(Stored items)
========================

Organism: Homo sapiens
Source: Harmonizome dataset CTD Gene-Chemical Interactions
Set type: chemical
Association: gene-chemical associations by manual literature curation
Measurement: association by literature curation

Genes (99):
ABCB1, ABCC9, ACACA, ACACB, ADIPOQ, AGER, AHR, AKT1, ATM, BAD, BAX, BCL2, BCL2L1, CASP3, CASP7, CASP8, CAT, CCND2, CCNE1, CRP, CXCL8, CYP11A1, CYP19A1, CYP1A1, CYP1B1,
CYP3A4, EDN1, EIF4EBP1, ESR1, FASN, FOS, FOXA2, FSHB, GCG, GPT, GSK3B, GSR, H2AX, HMOX1, HRH2, ICAM1, IFNG, IGF1, IGF2, IL1B, IL6, INS, IRS1, JUN, LEP,
MAPK1, MAPK10, MAPK3, MAPK9, MMP2, MMP9, MPO, MT-CO1, MTOR, NAMPT, NFE2L2, NFKBIA, NOS1, NOS2, NOS3, NQO1, NR1I2, NR1I3, NR3C1, PDX1, PLAT, PPARA, PPARGC1A, PRKAA1, PRKAA2,
PRKCA, PRKCB, PRL, RAF1, RBP4, RELA, RETN, RPS6, RUNX2, SELENOP, SERPINE1, SIRT1, SIRT3, SLC15A1, SLC22A1, SLC22A2, SLC22A3, SLC2A4, SLC47A1, SLC47A2, SP1, STAR, TDO2, TNF

Gene set: Metformin
A member of the class of guanidines that is the 1,1-dimethyl derivative of biguanide. (Chemical Entities of Biological Interest Ontology, CHEBI_6801)
Link: http://ctdbase.org/detail.go?type=chem&acc=D008687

========================

For each line above that contains the word "curation", copy that line.

Association: gene-chemical associations by manual literature curation
Measurement: association by literature curation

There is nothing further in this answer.